Give the records again, every one, exactly.

INPUT DATA: Begin

## Valine/isoleucine biosynthesis, pyruvate => valine / 2-oxobutanoate => isoleucine (module M00019, complete in this genome)
(1) Pyruvate => (S)-2-Acetolactate. (S)-2-Acetolactate + CO2 <=> 2 Pyruvate (R00226, EC 2.2.1.6). Catalysed by acetolactate synthase I/II/III large subunit: SPSK_06023; acetolactate synthase I/III small subunit: SPSK_00297.
(2) (S)-2-Acetolactate <=> 3-Hydroxy-3-methyl-2-oxobutanoic acid (R05071, EC 1.1.1.86). Catalysed by ketol-acid reductoisomerase: SPSK_07472.
(3) 3-Hydroxy-3-methyl-2-oxobutanoic acid => (R)-2,3-Dihydroxy-3-methylbutanoate. (R)-2,3-Dihydroxy-3-methylbutanoate + NADP+ <=> 3-Hydroxy-3-methyl-2-oxobutanoic acid + NADPH + H+ (R04440, EC 1.1.1.86). Catalysed by ketol-acid reductoisomerase: SPSK_07472.
* Alternative to steps 2-3: (S)-2-Acetolactate => (R)-2,3-Dihydroxy-3-methylbutanoate. (R)-2,3-Dihydroxy-3-methylbutanoate + NADP+ <=> (S)-2-Acetolactate + NADPH + H+ (R04439, EC 1.1.1.86). Catalysed by ketol-acid reductoisomerase: SPSK_07472.
(4) (R)-2,3-Dihydroxy-3-methylbutanoate => 3-Methyl-2-oxobutanoic acid. (R)-2,3-Dihydroxy-3-methylbutanoate <=> 3-Methyl-2-oxobutanoic acid + H2O (R04441, EC 4.2.1.9). Catalysed by dihydroxy-acid dehydratase: SPSK_03151, SPSK_07278.
(5) 3-Methyl-2-oxobutanoic acid <=> L-Valine. L-Valine + 2-Oxoglutarate <=> 3-Methyl-2-oxobutanoic acid + L-Glutamate (R01214, EC 2.6.1.42). Catalysed by branched-chain amino acid aminotransferase: SPSK_03401, SPSK_09318, SPSK_09410.
(6) New starting compound: 2-Oxobutanoate => (S)-2-Aceto-2-hydroxybutanoate. Pyruvate + 2-Oxobutanoate <=> (S)-2-Aceto-2-hydroxybutanoate + CO2 (R08648, EC 2.2.1.6). Catalysed by acetolactate synthase I/II/III large subunit: SPSK_06023; acetolactate synthase I/III small subunit: SPSK_00297.
(7) (S)-2-Aceto-2-hydroxybutanoate <=> (R)-3-Hydroxy-3-methyl-2-oxopentanoate (R05069, EC 1.1.1.86). Catalysed by ketol-acid reductoisomerase: SPSK_07472.
(8) (R)-3-Hydroxy-3-methyl-2-oxopentanoate => (R)-2,3-Dihydroxy-3-methylpentanoate. (R)-2,3-Dihydroxy-3-methylpentanoate + NADP+ <=> (R)-3-Hydroxy-3-methyl-2-oxopentanoate + NADPH + H+ (R05068, EC 1.1.1.86). Catalysed by ketol-acid reductoisomerase: SPSK_07472.
(9) (R)-2,3-Dihydroxy-3-methylpentanoate => (S)-3-Methyl-2-oxopentanoic acid. (R)-2,3-Dihydroxy-3-methylpentanoate <=> (S)-3-Methyl-2-oxopentanoic acid + H2O (R05070, EC 4.2.1.9). Catalysed by dihydroxy-acid dehydratase: SPSK_03151, SPSK_07278.
(10) (S)-3-Methyl-2-oxopentanoic acid <=> L-Isoleucine. L-Isoleucine + 2-Oxoglutarate <=> (S)-3-Methyl-2-oxopentanoic acid + L-Glutamate (R02199, EC 2.6.1.42). Catalysed by branched-chain amino acid aminotransferase: SPSK_03401, SPSK_09318, SPSK_09410.

## Citrate cycle, first carbon oxidation, oxaloacetate => 2-oxoglutarate (module M00010, complete in this genome)
(1) Oxaloacetate + Acetyl-CoA => Citrate. Citrate + CoA <=> Acetyl-CoA + H2O + Oxaloacetate (R00351, EC 2.3.3.1, 2.3.3.5). Catalysed by citrate synthase: SPSK_02464, SPSK_09045, SPSK_09168.
(2) Citrate => Isocitrate. Citrate <=> cis-Aconitate + H2O (R01325, EC 4.2.1.3). Catalysed by aconitate hydratase: SPSK_00414. Then: Isocitrate <=> cis-Aconitate + H2O (R01900, EC 4.2.1.3). Catalysed by aconitate hydratase: SPSK_00414. Alternatively: Citrate <=> Isocitrate (R01324, EC 4.2.1.3). Catalysed by aconitate hydratase: SPSK_00414.
(3) Isocitrate => 2-Oxoglutarate. Isocitrate + NADP+ <=> Oxalosuccinate + NADPH + H+ (R01899, EC 1.1.1.42). Catalysed by isocitrate dehydrogenase: SPSK_09014. Then: Oxalosuccinate <=> 2-Oxoglutarate + CO2 (R00268, EC 1.1.1.42). Catalysed by isocitrate dehydrogenase: SPSK_09014. Alternatively: Isocitrate + NADP+ <=> 2-Oxoglutarate + CO2 + NADPH + H+ (R00267, EC 1.1.1.42). Catalysed by isocitrate dehydrogenase: SPSK_09014. Alternatively: Isocitrate + NAD+ <=> 2-Oxoglutarate + CO2 + NADH + H+ (R00709, EC 1.1.1.41). Catalysed by isocitrate dehydrogenase (NAD+): SPSK_01714, SPSK_09281.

INPUT DATA: End

● EXPECTED ANSWER
## Valine/isoleucine biosynthesis, pyruvate => valine / 2-oxobutanoate => isoleucine (module M00019, complete in this genome)
(1) Pyruvate => (S)-2-Acetolactate. (S)-2-Acetolactate + CO2 <=> 2 Pyruvate (R00226, EC 2.2.1.6). Catalysed by acetolactate synthase I/II/III large subunit: SPSK_06023; acetolactate synthase I/III small subunit: SPSK_00297.
(2) (S)-2-Acetolactate <=> 3-Hydroxy-3-methyl-2-oxobutanoic acid (R05071, EC 1.1.1.86). Catalysed by ketol-acid reductoisomerase: SPSK_07472.
(3) 3-Hydroxy-3-methyl-2-oxobutanoic acid => (R)-2,3-Dihydroxy-3-methylbutanoate. (R)-2,3-Dihydroxy-3-methylbutanoate + NADP+ <=> 3-Hydroxy-3-methyl-2-oxobutanoic acid + NADPH + H+ (R04440, EC 1.1.1.86). Catalysed by ketol-acid reductoisomerase: SPSK_07472.
* Alternative to steps 2-3: (S)-2-Acetolactate => (R)-2,3-Dihydroxy-3-methylbutanoate. (R)-2,3-Dihydroxy-3-methylbutanoate + NADP+ <=> (S)-2-Acetolactate + NADPH + H+ (R04439, EC 1.1.1.86). Catalysed by ketol-acid reductoisomerase: SPSK_07472.
(4) (R)-2,3-Dihydroxy-3-methylbutanoate => 3-Methyl-2-oxobutanoic acid. (R)-2,3-Dihydroxy-3-methylbutanoate <=> 3-Methyl-2-oxobutanoic acid + H2O (R04441, EC 4.2.1.9). Catalysed by dihydroxy-acid dehydratase: SPSK_03151, SPSK_07278.
(5) 3-Methyl-2-oxobutanoic acid <=> L-Valine. L-Valine + 2-Oxoglutarate <=> 3-Methyl-2-oxobutanoic acid + L-Glutamate (R01214, EC 2.6.1.42). Catalysed by branched-chain amino acid aminotransferase: SPSK_03401, SPSK_09318, SPSK_09410.
(6) New starting compound: 2-Oxobutanoate => (S)-2-Aceto-2-hydroxybutanoate. Pyruvate + 2-Oxobutanoate <=> (S)-2-Aceto-2-hydroxybutanoate + CO2 (R08648, EC 2.2.1.6). Catalysed by acetolactate synthase I/II/III large subunit: SPSK_06023; acetolactate synthase I/III small subunit: SPSK_00297.
(7) (S)-2-Aceto-2-hydroxybutanoate <=> (R)-3-Hydroxy-3-methyl-2-oxopentanoate (R05069, EC 1.1.1.86). Catalysed by ketol-acid reductoisomerase: SPSK_07472.
(8) (R)-3-Hydroxy-3-methyl-2-oxopentanoate => (R)-2,3-Dihydroxy-3-methylpentanoate. (R)-2,3-Dihydroxy-3-methylpentanoate + NADP+ <=> (R)-3-Hydroxy-3-methyl-2-oxopentanoate + NADPH + H+ (R05068, EC 1.1.1.86). Catalysed by ketol-acid reductoisomerase: SPSK_07472.
(9) (R)-2,3-Dihydroxy-3-methylpentanoate => (S)-3-Methyl-2-oxopentanoic acid. (R)-2,3-Dihydroxy-3-methylpentanoate <=> (S)-3-Methyl-2-oxopentanoic acid + H2O (R05070, EC 4.2.1.9). Catalysed by dihydroxy-acid dehydratase: SPSK_03151, SPSK_07278.
(10) (S)-3-Methyl-2-oxopentanoic acid <=> L-Isoleucine. L-Isoleucine + 2-Oxoglutarate <=> (S)-3-Methyl-2-oxopentanoic acid + L-Glutamate (R02199, EC 2.6.1.42). Catalysed by branched-chain amino acid aminotransferase: SPSK_03401, SPSK_09318, SPSK_09410.

## Citrate cycle, first carbon oxidation, oxaloacetate => 2-oxoglutarate (module M00010, complete in this genome)
(1) Oxaloacetate + Acetyl-CoA => Citrate. Citrate + CoA <=> Acetyl-CoA + H2O + Oxaloacetate (R00351, EC 2.3.3.1, 2.3.3.5). Catalysed by citrate synthase: SPSK_02464, SPSK_09045, SPSK_09168.
(2) Citrate => Isocitrate. Citrate <=> cis-Aconitate + H2O (R01325, EC 4.2.1.3). Catalysed by aconitate hydratase: SPSK_00414. Then: Isocitrate <=> cis-Aconitate + H2O (R01900, EC 4.2.1.3). Catalysed by aconitate hydratase: SPSK_00414. Alternatively: Citrate <=> Isocitrate (R01324, EC 4.2.1.3). Catalysed by aconitate hydratase: SPSK_00414.
(3) Isocitrate => 2-Oxoglutarate. Isocitrate + NADP+ <=> Oxalosuccinate + NADPH + H+ (R01899, EC 1.1.1.42). Catalysed by isocitrate dehydrogenase: SPSK_09014. Then: Oxalosuccinate <=> 2-Oxoglutarate + CO2 (R00268, EC 1.1.1.42). Catalysed by isocitrate dehydrogenase: SPSK_09014. Alternatively: Isocitrate + NADP+ <=> 2-Oxoglutarate + CO2 + NADPH + H+ (R00267, EC 1.1.1.42). Catalysed by isocitrate dehydrogenase: SPSK_09014. Alternatively: Isocitrate + NAD+ <=> 2-Oxoglutarate + CO2 + NADH + H+ (R00709, EC 1.1.1.41). Catalysed by isocitrate dehydrogenase (NAD+): SPSK_01714, SPSK_09281.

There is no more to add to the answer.